2025年6月13日、**閣議決定された「骨太の方針2025」**では、財政・社会保障制度のあり方を総括する重要政策文書として、「金融所得に対する情報連携・オンライン化や、公平性・事務負担を踏まえた具体的な制度設計の検討」が明記されました 「経済財政運営と改革の基本方針2025(骨太の方針2025)」。
この記述は、政府が金融所得に社会保険料をかける仕組みの方向性を“検討段階”として文書に明示した初の根拠であり、制度議論が本格化しつつあることを示しています。

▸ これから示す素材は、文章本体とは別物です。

# trans-Golgi network membrane

Organism: Arabidopsis thaliana
Source: Gene Ontology annotations
Aspect: cellular component
Evidence codes: IBA biological aspect of ancestor; IDA direct assay; IEA electronic annotation

The lipid bilayer surrounding any of the compartments that make up the trans-Golgi network.

Genes annotated directly (16):
- AT1G09330 (golgi apparatus membrane protein-like protein ECHIDNA protein): located in, IDA PMID:23832588
- AT1G22870 (kinase family with ARM repeat domain-containing protein): located in, IDA PMID:28751315; IEA
- AT1G71410 (ARM repeat superfamily protein): located in, IDA PMID:28751315; IEA
- AT2G18840 (Integral membrane Yip1 family protein): located in, IDA PMID:23832588
- AT3G15380 (Plasma-membrane choline transporter family protein): located in, IDA PMID:27743414; IDA PMID:29283991
- AT4G30260 (Integral membrane Yip1 family protein): located in, IDA PMID:23832588
- AT4G35380 (SEC7-like guanine nucleotide exchange family protein): located in, IDA PMID:24714496
- ATFP8 (Ras-related small GTP-binding family protein): located in, IDA PMID:19789181
- EDA10 (SEC7-like guanine nucleotide exchange family protein): located in, IDA PMID:24714496
- RA-5 (RAS 5): located in, IDA PMID:19789181
- RABA1d (RAB GTPase homolog A1D): located in, IDA PMID:20841426
- RABA4B (RAB GTPase homolog A4B): located in, IDA PMID:15155878; IDA PMID:21134079
- SWEET9 (Nodulin MtN3 family protein): located in, IDA PMID:24670640
- SYP61 (syntaxin of plants 61): located in, IDA PMID:23832588
- TNO1 (TGN-related, localized SYP41 interacting protein): located in, IDA PMID:21521696
- VHA-A1 (vacuolar proton ATPase A1): located in, IDA PMID:23832588

Genes annotated directly: is active in, IBA (6):
AT3G16270, SC3, SCAMP2, SCAMP3, SCAMP4, SCAMP5

Identifier: GO:0032588
Synonyms: trans Golgi network membrane
Parent terms: is a organelle membrane; part of trans-Golgi network
Organism: Homo sapiens
Source: Probes & Drugs

Targets (10):
- ACVR2B (activin A receptor type 2B): inhibitor; biochemical pActivity 5.78
- BLK (BLK proto-oncogene, Src family tyrosine kinase): inhibitor
- DCTPP1 (dCTP pyrophosphatase 1): inhibitor; biochemical pActivity 5.77
- EGFR (epidermal growth factor receptor): inhibitor; biochemical pActivity 7.07
- EPHA5 (EPH receptor A5): inhibitor; biochemical pActivity 5.77
- EPHA6 (EPH receptor A6): inhibitor
- EPHB4 (EPH receptor B4): inhibitor; biochemical pActivity 6.38
- ERBB2 (erb-b2 receptor tyrosine kinase 2): inhibitor
- PRKD1 (protein kinase D1): inhibitor; biochemical pActivity 5.91
- RET (ret proto-oncogene): inhibitor; biochemical pActivity 6.27

Compound: BI00113608
# hypochondrogenesis

Organism: Mus musculus
Source: Rat Genome Database disease ontology annotations
Evidence codes: IAGP association of genotype and phenotype; ISO sequence orthology

An osteochondrodysplasia that has material basis in a mutation in the COL2A1 gene which affects bone growth and results in a small body, hydrops fetalis, and abnormal ossification located in vertebral column or located in pelvis. The disease has symptom enlarged abdomen.

Genes annotated directly (1):
- Col2a1 (collagen, type II, alpha 1): IAGP from MouseDO; ISO from ClinVar PMID:17078022

Identifier: DOID:0080044
Parent terms: is a monogenic disease; is a osteochondrodysplasia
PKIA
Homo sapiens, Harmonizome dataset Pathway Commons Protein-Protein Interactions

protein kinase (cAMP-dependent, catalytic) inhibitor alpha. The protein encoded by this gene is a member of the cAMP-dependent protein kinase (PKA) inhibitor family. This protein was demonstrated to interact with and inhibit the activities of both C alpha and C beta catalytic subunits of the PKA. Alternatively spliced transcript variants encoding the same protein have been reported. [provided by RefSeq, Jul 2008] (NCBI Entrez Gene Database, 5569)

Link: http://www.ncbi.nlm.nih.gov/gene/5569
Set type: interacting protein
Association: protein-protein associations from low-throughput or high-throughput protein-protein interaction data
Measurement: association by data aggregation

Genes (12):
AGFG1, DYNLL1, EGFR, JUNB, MAX, PASK, PRKACA, PRKACB, PRKX, RAN, TAF1, XPO1
Organism: Homo sapiens
Source: miEAA, miRTarBase mature

microRNAs (31):
- hsa-miR-613
- hsa-miR-6769b-3p
- hsa-miR-4763-3p
- hsa-miR-1-3p
- hsa-miR-4736
- hsa-miR-873-5p
- hsa-miR-1271-5p
- hsa-miR-664b-3p
- hsa-miR-4723-3p
- hsa-miR-4326
- hsa-miR-7111-3p
- hsa-miR-6780a-3p
- hsa-miR-182-5p
- hsa-miR-7150
- hsa-miR-301b-5p
- hsa-miR-1283
- hsa-miR-206
- hsa-miR-96-5p
- hsa-miR-4694-3p
- hsa-miR-4653-5p
- hsa-miR-3183
- hsa-miR-6817-3p
- hsa-miR-522-3p
- hsa-miR-1207-5p
- hsa-miR-301a-5p
- hsa-miR-224-3p
- hsa-miR-6881-3p
- hsa-miR-579-3p
- hsa-miR-146a-3p
- hsa-miR-3921
- hsa-miR-4436b-3p

microRNA set: ZNF185
Transcription factor: TRERF1 (transcriptional regulating factor 1)
Species: Homo sapiens
Database: ChEA3 tissue library, innate immunity
Content: genes co-expressed with the factor in samples of this tissue

Co-expressed genes (299):
CMTM1, ARAP3, DUXAP9, MT-ND1, MEF2D, POLR2J3, BRPF1, MTND2P28, CARD8, PRAME, AL589743.1, CCDC88C, OGG1, SLC12A6, SP1, HMGA1, ERCC1, CICP16, KMT2D, AL365181.1, SRCAP, MPZ, CASS4, MTATP6P1, LOXHD1,
ARHGEF1, TTLL3, RP11-299H22.3, NTSR1, DOCK5, PTPN7, MBP, SPDYE6, SYNJ2, SPDYE16, RNF44, RP11-206L10.2, EP400, DUSP7, PRR12, SZT2, OLIG2, NFATC3, RPS17, ERF, CTC-471F3.5, FGFRL1, SETD1A, KCTD13, CFAP58,
MZF1, FCF1P7, OR7E94P, MT-ND2, GTF2IP12, SLC20A1, SPDYE5, MT-CO2, TMC8, GATA2, RP11-274B21.2, TGFB1, RPL37, RASGRF1, SPEN, RPL28, PHF12, ADGB, HNRNPA1P49, XRCC1, MED12, CEP85, CIC, TUT7, MT-ND4,
MAP2K7, SRP72, TRIB1, EVI2B, ITGAL, INSR, RPL23A, CBL, PDP2, ZBTB7A, FAM157A, NBEAL1, RAC2, RPL32P3, CREB3L2, ZYX, MT-CYB, RP11-384K6.6, POM121, MTCO1P28, UBE2V1, RAD23A, RRN3P2, ARMH1, ATXN2L,
LY6G5B, ALG1L13P, RP11-792A8.1, PTX4, EPHB6, MCTP2, ZBTB7B, PPIP5K1, RPS4X, PRRC2A, RREB1, MPV17L, UBALD1, PPAN-P2RY11, RNPC3, RTN4RL2, SLC17A7, ACIN1, RP11-291L22.9, RP11-259G18.2, RP11-466H18.1, CCDC57, RP11-1007J8.1, KMT2B, TAOK3,
ISL2, ZMYND8, BMS1P1, DGKZ, PER2, OR7E128P, SETD1B, AC006116.20, SRRM2, IGSF10, GREM2, RPS6KA1, SATB2, PLEKHM1P1, ZNF384, RNF125, LENG8, ZNF804A, FBXL13, HIVEP3, PBX2, MT-CO1, HOXA1, DNAH1, NFIC,
RPL37A, QTGAL, RP11-317B3.2, FBXO46, LRTM2, GTF2IP20, MT-ATP6, SRRM5, TYK2, BRD4, FRY, SYVN1, MBD1, MTND6P4, KCNV2, LASP1, MBD6, RPL27A, AC004057.1, FOXP4, FBRS, HCFC1, SPRY2, RPL27, PTP4A3,
YBX1P8, SERTAD2, CICP14, AC021876.4, RP11-96J15.1, EP300, PRKCB, MT-CO3, AC141586.5, ATP2A3, LRP5L, MID1IP1, BAG6, RP11-496H15.2, PMS2P3, TNFSF14, RBM26, CLDN15, JSRP1, RAVER1, CPSF1, TAF10, PHLDA1, DOT1L, SLC25A39P1,
SPDYE1, NXF3, PDPK2P, TSSK4, HNRNPA1P68, INTS6L, RP11-641D5.1, ZXDC, RPS11, EP400P1, TMPRSS11CP, ANKRD13D, DDX39B, SPDYE3, PPP6R1, CKS1BP3, RP11-872D17.8, AREG, TLN1, DAZAP1, FP325331.1, BRD2, KCNJ13, RP11-59H1.1, PDHA1P1,
RFLNB, IL17RA, NPIPB5, LDLRAD2, SEC16A, RP11-477E3.2, KCNC3, GTF2IP13, KLF3P1, SPDYE15, SETDB1, PTPRE, GRK2, WASF2, MAPK8IP3, LRCH4, BNIP3P6, GFOD1, EGR2, PSD4, AGAP6, FOSL1P1, PVRIG2P, PDPR, CTA-246H3.11,
GATAD2A, RP11-1259L22.2, STK38L, ZNF609, ITGA6, ATF6B, DCAF13P3, SAMD10, TRIM33, WDR26, C22orf42, WASH5P, FAM193A, RP3-521E19.3, HNRNPUL1, HERC2P10, RP11-619A10.1, AP3D1, PRSS51, TAS2R5, CRTC2, PMS2P10, CEBPE, RPS8, TSHZ1,
MIS18BP1, IGFN1, KHDC4, SF3B4, SLC45A3, LA16C-431H6.6, STAC2, RP11-421N8.1, GS1-184P14.2, SRSF11, FNTAP2, TRBVB, NTNG2, RFX7, SMG1P7, AC009065.1, INAVA, RP11-299H22.4, CNOT3, RPL17, PRDM15, ZNF318, ESRP2, PRAM1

「経済財政運営と改革の基本方針2025(骨太の方針2025)」(2025年6月13日閣議決定)では、以下の一文が注目されています:
“金融所得に対する法定調書の現状も踏まえつつ、マイナンバーの記載や情報提出のオンライン化等の課題、負担の公平性、関係者の事務負担等に留意しながら、具体的な制度設計を進める。”
背景には以下のような事情があります。
| 要因 | 内容 |
|---|---|
| 高齢化社会 | 医療・年金など社会保障費が増加し、財源が必要 |
| 投資家の優遇 | 給与所得に比べて金融所得が軽課税とされる状況に一部批判あり |
| 「公平な負担」の議論 | 高所得層中心に投資利益が集中しているとの見方も |
政府としては、「所得の種類に関係なく、広く負担を」という考え方を進めたい意図があります。
🔍 実際に導入されたらどうなる?
まだ法案化されていないものの、もし導入された場合には以下のような影響が予想されます。
| 想定される影響 | 内容 |
|---|---|
| 実質的な増税 | 税金20.315%+社会保険料(10%前後?)で手取りが減少 |
| 高所得者層に影響大 | 所得ベースで保険料率が決まるため、年収が高いほど負担が重くなる |
| NISAへの影響は? | NISAは非課税制度なので、現状の案では影響を受けないと推測されます |
🧾 専門家の見解「実現は技術的に困難」
多くの専門家がこの案に対して慎重な姿勢を示しています。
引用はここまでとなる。